Collected data:
▽
# HOXC11 (homeobox C11)

Organism: Homo sapiens
Source: ChEA3 tissue library, innate immunity
Content: genes co-expressed with the factor in samples of this tissue

Co-expressed genes (299):
OR5A1, RPL36P19, IGLJCOR18, IFNA1, IFNA16, AC006987.6, PMCH, IFNA21, GLYATL1P4, IFNA13, OR4D10, IFNL1, IFNB1, IFNW1, IFNA5, IFNA14, PGBD4P5, NR5A2, RP11-44N12.4, OR4D6, CTAGE6, NEXN, IFNA4, IFNWP19, IFNE,
RP11-47A17.2, TMEM267, IFNA17, FOXA1, IFNA7, GLYATL1B, IFNA10, DKK1, HMGB1P17, DBF4, PZP2P, RP11-116B13.1, FGB, IFNA6, KRT18P22, NEU4, XKRYP1, XKRYP2, GCSAML, DUX4L9, IFNA2, RP13-644M16.1, SERPINB13, RP11-428G5.1, IFNA8,
RP11-197O8.1, RP11-385J1.3, CTD-2033D24.2, POU3F1, MMP13, MBOAT4, ADGRF4, IFNWP15, IL12A, SPAG6, SCAND3P1, RP1-302G2.5, MTCO2P16, ANKRD20A17P, MED28P4, HYDIN, GPR50, RNF115, HOXB1, PUS10, BET1, RP11-360D2.1, WARS1P1, BMP4, IFIT2,
RPL23AP10, SH2D4A, PRSS59P, CRHBP, USP9YP13, SEC24A, PDX1, SNRPEP8, NSRP1P1, KLHL41, HAO1, IFNWP4, CTB-60E11.11, RP11-955H22.4, IFNL3, CEP126, RP11-419C19.1, DSC1, HARS1, IFNWP9, RP11-140C18.2, IGHVIII-5-2, FOXC1, HMGN1P34, RP11-379J13.1,
ZFPM2, OR14J1, OR4A21P, RP11-401G5.1, ARHGAP11B, IFNA22P, RP11-566K19.5, SHISA3, LINC02914, MTCO1P5, MS4A12, RP11-28O3.1, FAM166AP5, RP11-811I15.1, ERICH3, TRIM43CP, RP11-32A1.2, DUSP11, OR4K8P, TCEAL6, IVL, KCNK18, OR7H1P, AC103563.4, TSPAN13,
RP11-326A13.3, KRT8P13, IL18RAP, RP1-241P17.7, SLC6A9, GSTA7P, UBE2F-SCLY, OR9A1P, IFNWP18, CH507-236L23.5, THAP12P5, IQCB2P, OTUD4P1, SLC25A40, RP11-93K22.7, AP000343.1, TAS2R42, IFNL2, MORF4L1P7, RP11-756P10.1, RAMP2, IKZF2, HOXC9, RP11-216P16.7, THEM7P,
RP13-347D8.7, RP11-102D18.1, ATP8A2P2, OR4S1, PHOX2B, RP11-113K21.3, ARHGAP42, MAP1A, GALNT3, RP3-369A17.6, CERS6, PTGER3, TUBAL3, DLX1, PRAMEF22, CTD-2537I9.19, EIF3H, RP11-529A4.7, ANKRD36B, CLCA3P, LCE5A, BCL2L13, ANP32BP2, NDUFS5P5, SP3P,
RP11-753E22.2, ZBTB32, MYOZ2, VN1R20P, MRGPRX1, SMPX, HOMER1, NMI, RP11-355B11.1, CTD-2132H18.5, RP11-807E13.2, IFNA11P, OR52H2P, AC010492.4, LL0XNC01-116E7.4, SPRR2B, RP13-36G14.3, RP11-158I3.1, CTD-2381F24.1, SGCZ, KHK, WNT10A, RP13-539F13.2, RP11-144O23.22, RP11-308N19.5,
CTBP2P4, RPL7AP56, FGF16, RP11-28B23.1, NT5C1B-RDH14, PROKR2, OR5A2, PHB1P13, PAGE2B, TMEM131, KRT18P1, MTND3P25, KRT17P8, LGALS7, CICP22, SSTR3, KLRF2, UBE2A, CTB-83J4.3, HLA-DPA3, PIP5K1B, IGSF10, C21orf91, SIN3A, HOXC10,
OR2AS1P, PDS5A, PROK1, PLEKHG4B, CNTNAP1, MUSK, RPL3P10, SP6, LIPJ, SYNPO, ITLN2, OR14L1, PRKAR2B, BSPRY, RP11-451J24.1, SMAD3, OR7E7P, GYS1, SLC25A38P1, NGLY1, CALR3, CCDC120, RP11-420K14.1, CTD-2262B20.1, PDS5B,
TCAF2P1, MTCO3P16, OR52P1, NECTIN1, BECN1P2, GU182353.1, CCDC102A, DNAJB4, KCNQ5, BUD31P1, RP1-180M12.1, GATAD2B, HECW2, GUCY1A1, ZNF281, AKR1C7P, ZNF385C, DMD, AC009892.5, PTMAP4, AKT2, RBM26, JADE3, TARDBPP2, FGF7P1,
DPPA2P1, NONOP2, PNOC, ANKRD36, GCNT1P4, NPPC, OR11H5P, PLAAT5, ARID1B, COBL, TENT4A, IFNWP5, PSMA2P2, OTOGL, PROB1, HNRNPLL, HUWE1, RNF144B, RFX7, SNX18P12, RP11-491H9.3, IQCB1, SRBD1, MSRB3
△
The lines to copy are those in the records above containing the word "genes".

Content: genes co-expressed with the factor in samples of this tissue
Co-expressed genes (299):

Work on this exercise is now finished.